The party, Somervell, Crawford and I, with fourteen porters (Wakefield was to be supply officer at Camp III), set out at 8 a.m. In spite of the hard frost of the previous night, the crust was far from bearing our weight; we sank up to our knees in almost every step, and two hours were taken in traversing the snowfield. At 10.15 a.m. Somervell, I, a porter, and Crawford, roped up in that order, began to work up the steep ice-slope, now covered with snow. It was clear that the three of us without loads must take the lead in turns stamping out the tracks for our porters. These men, after their immense efforts on the first and second attempts, had all volunteered to "go high", as they said once more, and everything must be done to ease the terrible work of carrying the loads over the soft snow. No trace was found of our previous tracks, and we were soon arguing as to where exactly they might be as we slanted across the slope.

It was remarkable that the snow adhered so well to the ice that we were able to get up without cutting steps. Every­thing was done by trenching the snow to induce it to come down if it would; every test gave a satisfactory result. Once this crucial place was passed, we plodded on without hesitation. If the snow would not come down where we had formerly encountered steep bare ice, a fortiori, above, on the gentler slopes, we had nothing to fear. The thought of an avalanche was dismissed from our minds.

It was necessarily slow work forging our way through the deep snow, but the party was going extraordinarily well, and the porters were evidently determined to get on. Somervell gave us a long lead, and Crawford next, in spite of the handicap of shorter legs, struggled upwards in some of the worst snow we met until I relieved him. I found the effort at each step so great that no method of breathing I had formerly employed was adequate; it was necessary to pause after each lifting movement for a whole series of breaths, rapid at first and gradually slower, before the weight was transferred again to the other foot. About 1.30 p.m. I halted, and the porters, following on three separate ropes, soon came up with the leading party. We should have been glad to stay where we were for a long rest. But the hour was already late, and as Somervell was ready to take the lead again, we decided to push on. We were now about 400 ft below a conspicuous block of ice and 600 ft below Camp IV, still on the gentle slopes of the corridor. Somervell had advanced only 100 ft, rather up the slope than across it, and the last party of porters had barely begun to move up in the steps. The scene was peculiarly bright and windless, and as we rarely spoke, nothing was to be heard but the laboured panting of our lungs. This stillness was suddenly disturbed. We were startled by an ominous sound, sharp, arresting, violent, and yet somehow soft like an explosion of untamped gunpowder.

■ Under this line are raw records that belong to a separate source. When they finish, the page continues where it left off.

198. CDP-glycerol:poly(glycerophosphate) glycerophosphotransferase (rxn10192_c0), EC 2.7.8.12
   45 CDPglycerol + N-Acetyl-beta-D-mannosaminyl-1,4-N-acetyl-D- glucosaminyldiphosphoundecaprenol ⇌ 45 CMP + 45 H+ + Prenol-45n teichoic acid  (cytosol)
   Genes: LDB_RS01910

199. Poly(glycerol-phosphate) alpha-glucosyltransferase (rxn10193_c0), EC 2.4.1.52
   45 UDP-glucose + Prenol-45n teichoic acid ⇌ 45 UDP + Prenol-45n teichoic acid-glucose substituted  (cytosol)
   Genes: LDB_RS01925

200. D-alanine-poly(phosphoribitol) ligase (rxn10191_c0), EC 6.1.1.13
   45 ATP + 45 D-Alanine + Prenol-45n teichoic acid → 45 PPi + 45 AMP + 90 H+ + Prenol-45n teichoic acid-alanine substituted  (cytosol)
   Genes: LDB_RS09360 and LDB_RS09365 and LDB_RS09355 and LDB_RS09370

201. rxn04133 (rxn04133_c0)
   H2O + 5-Hydroxyisourate → CO2 + H+ + Allantoin  (cytosol)
   KEGG R06064

202. palmitoyl-lipoteichoic acid synthesis (n=24), linked, unsubstituted (rxn10289_c0), EC 2.7.8.12
   24 CDPglycerol + Diglucosyl-1,2 dipalmitoylglycerol ⇌ 24 CMP + 24 H+ + Palmitoyllipoteichoic acid (n=24), linked, unsubstituted  (cytosol)
   Genes: LDB_RS01910

203. palmitoyl-lipoteichoic acid synthesis (n=24), linked, glucose substituted (rxn10298_c0), EC 2.4.1.52
   24 UDP-glucose + Palmitoyllipoteichoic acid (n=24), linked, unsubstituted ⇌ 24 UDP + Palmitoyllipoteichoic acid (n=24), linked, glucose substituted  (cytosol)
   Genes: LDB_RS01925

204. palmitoyl-lipoteichoic acid synthesis (n=24), linked, N-acetylglucosamine substituted (rxn10307_c0), EC 2.7.8.-
   24 UDP-N-acetylglucosamine + Palmitoyllipoteichoic acid (n=24), linked, unsubstituted ⇌ 24 UDP + Palmitoyllipoteichoic acid (n=24), linked, N-acetyl-D-glucosamine  (cytosol)
   Genes: LDB_RS02600

205. palmitoyl-lipoteichoic acid synthesis (n=24), unlinked, D-alanine substituted (rxn10316_c0)
   24 ATP + 24 D-Alanine + Palmitoyllipoteichoic acid (n=24), linked, unsubstituted → 24 PPi + 24 AMP + 48 H+ + Palmitoyllipoteichoic acid (n=24), linked, D-alanine substituted  (cytosol)
   Genes: LDB_RS09355

206. trans-Octodec-2-enoyl-ACP:NAD+ oxidoreductase (A-specific) (rxn05464_c0), EC 1.3.1.0
   NADH + H+ + trans-Octodec-2-enoyl-ACP → NAD + Octodecanoyl-ACP  (cytosol)
   Genes: LDB_RS03995

207. Nitrogen:(NAD) oxidoreductase (N2O-forming) (rxn11937_c0), EC 1.7.99.6
   H2O + NAD + N2 → NADH + H+ + Nitrous oxide  (cytosol)

208. rxn00050 (rxn00050_c0), EC 1.14.13.-
   2 Hydantoin-propionate → O2 + 2 H+ + 2 4-Imidazolone-5-propanoate  (cytosol)

209. 2-octaprenylphenol hydroxylase (rxn12225_c0)
   O2 + 2 2-Octaprenylphenol → 2 2-Octaprenyl-6-hydroxyphenol  (cytosol)

210. L-serine:NAD+ oxidoreductase (deaminating) (rxn00419_c0), EC 1.4.1.7
   NADH + NH3 + H+ + Hydroxypyruvate → H2O + NAD + L-Serine  (cytosol)
   KEGG R00581

211. 5-methyltetrahydropteroyltri-l-glutamate synthesis (rxn12215_c0)
   NADH + L-Serine + H+ + Tetrahydropteroyltri-L-glutamate → H2O + NAD + Glycine + 5-Methyltetrahydropteroyltri-L-glutamate  (cytosol)

212. stearoyl-UDP-glucosyltransferase (monoglucosyl) (rxn10282_c0)
   UDP-glucose + 1,2-Diacyl-sn-glycerol dioctadecanoyl → UDP + Monoglucosyl-1,2 distearoylglycerol  (cytosol)

213. stearoyl-UDP-glucosyltransferase (diglucosyl) (rxn10273_c0)
   UDP-glucose + Monoglucosyl-1,2 distearoylglycerol → UDP + Diglucosyl-1,2 distearoylglycerol  (cytosol)

214. stearoyl-lipoteichoic acid synthesis (n=24), linked, unsubstituted (rxn10291_c0), EC 2.7.8.12
   24 CDPglycerol + Diglucosyl-1,2 distearoylglycerol ⇌ 24 CMP + 24 H+ + Stearoyllipoteichoic acid (n=24), linked, unsubstituted  (cytosol)
   Genes: LDB_RS01910

215. stearoyl-lipoteichoic acid synthesis (n=24), linked, N-acetylglucosamine substituted (rxn10309_c0), EC 2.7.8.-
   24 UDP-N-acetylglucosamine + Stearoyllipoteichoic acid (n=24), linked, unsubstituted ⇌ 24 UDP + Stearoyllipoteichoic acid (n=24), linked, N-acetyl-D-glucosamine  (cytosol)
   Genes: LDB_RS02600

216. stearoyl-lipoteichoic acid synthesis (n=24), linked, glucose substituted (rxn10300_c0), EC 2.4.1.52
   24 UDP-glucose + Stearoyllipoteichoic acid (n=24), linked, unsubstituted ⇌ 24 UDP + Stearoyllipoteichoic acid (n=24), linked, glucose substituted  (cytosol)
   Genes: LDB_RS01925

217. stearoyl-lipoteichoic acid synthesis (n=24), unlinked, D-alanine substituted (rxn10318_c0)
   24 ATP + 24 D-Alanine + Stearoyllipoteichoic acid (n=24), linked, unsubstituted → 24 PPi + 24 AMP + 48 H+ + Stearoyllipoteichoic acid (n=24), linked, D-alanine substituted  (cytosol)
   Genes: LDB_RS09355

218. menaquinone biosynthesis protein-related (rxn04675_c0), EC 2.5.1.64, 4.1.1.71, 4.1.3.-
   2-Oxoglutarate + H+ + Isochorismate → CO2 + Pyruvate + SHCHC  (cytosol)

219. 4-hydroxy-benzyl-alcohol dehydrogenase (rxn12239_c0)
   NAD + 4-Hydroxy-benzylalcohol → NADH + H+ + p-Hydroxybenzaldehyde  (cytosol)

220. TECA4S (rxn10197_c0)
   H2O + 30 UDP-glucose + 30 UDP-N-acetyl-D-galactosamine → 30 UDP + 30 H+ + 30 UMP + tcam  (cytosol)

221. rxn12008 (rxn12008_c0), EC 2.5.1.-
   Isopentenyldiphosphate + all-trans-Heptaprenyl diphosphate → PPi + H+ + Farnesylfarnesylgeraniol  (cytosol)
   KEGG R05611

222. L-Arginine,NADPH:oxygen oxidoreductase (nitric-oxide-forming) (rxn00399_c0), EC 1.14.13.39
   2 H2O + NADP + H+ + 2 Citrulline + 2 NO → NADPH + 3 O2 + 2 L-Arginine  (cytosol)

223. 2-amino-4-ketopentanoate thiolase (rxn14242_c0), EC 2.3.1.-
   Acetyl-CoA + D-Alanine → CoA + 2-Amino-4-oxopentanoate  (cytosol)
   KEGG R00399

224. alpha-D-Glucose-1-phosphate:alpha-D-glucose-1-phosphate 4-alpha-D-glucosyltransferase (dephosphorylating) (rxn00703_c0), EC 2.4.1.139
   2 Phosphate + Maltose → H2O + 2 Glucose-1-phosphate  (cytosol)
   KEGG R06061

225. 2-octaprenyl-6-methoxyphenol hydroxylase (rxn12224_c0)
   O2 + 2-Octaprenyl-6-methoxyphenol → H2O + 2-Octaprenyl-6-methoxy-1,4-benzoquinone  (cytosol)

226. (S)-2-methylbutanoyl-CoA:oxygen 2,3-oxidoreductase (rxn02268_c0), EC 1.3.99.2
   2 H2O + 2 Tiglyl-CoA → O2 + 2 2-Methylbutyryl-CoA  (cytosol)

227. peptide-methionine:thioredoxin-disulfide S-oxidoreductase (rxn07438_c0), EC 1.8.4.12
   H2O + trdox + Peptide-L-methionine ⇌ trdrd + Peptide-L-methionine (R)-S-oxide  (cytosol)
   Genes: LDB_RS08575
   KEGG R07607

228. hydrogen peroxide reductase (thioredoxin) (rxn09296_c0), EC 1.11.1.-
   H2O2 + trdrd → 2 H2O + trdox  (cytosol)
   Genes: LDB_RS06915

229. S-Adenosyl-L-methionine hydrolase (rxn00125_c0), EC 3.3.1.2
   H+ + 5-Methylthioadenosine + L-Homoserine → H2O + S-Adenosyl-L-methionine  (cytosol)
   KEGG R00175

230. Spermidine synthase (rxn13085_c0)
   S-Adenosyl-L-methionine + Putrescine → CO2 + 5-Methylthioadenosine + Spermidine  (cytosol)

I had never before on a mountainside heard such a sound; but all of us, I imagine, knew instinctively what it meant, as though we had been accustomed to hear it every day of our lives. In a moment I observed the surface of the snow broken and puckered where it had been even for a few yards to the right of me. I took two steps convulsively in this direction with some quick thought of getting nearer to the edge of the danger that threatened us. And then I began to move slowly downwards, inevitably carried on the whole moving surface by a force I was utterly powerless to resist. Somehow I managed to turn out from the slope so as to avoid being pushed headlong and backwards down it. For a second or two I seemed hardly to be in danger as I went quietly sliding down with the snow. Then the rope at my waist tightened and held me back. A wave of snow came over me and I was buried. I supposed that the matter was settled. However, I called to mind experiences related by other parties; and it had been suggested that the best chance of escape in this situation lay in swimming. I thrust out my arms above my head and actually went through some sort of motions of swimming on my back. Beneath the surface of the snow, with nothing to inform the senses of the world outside it, I had no impression of speed after the first acceleration – I struggled in the tumbling snow, uncon­scious of everything else – until, perhaps only a few seconds later, I knew the pace was easing up. I felt an increasing pressure about my body. I wondered how tightly I should be squeezed, and then the avalanche came to rest.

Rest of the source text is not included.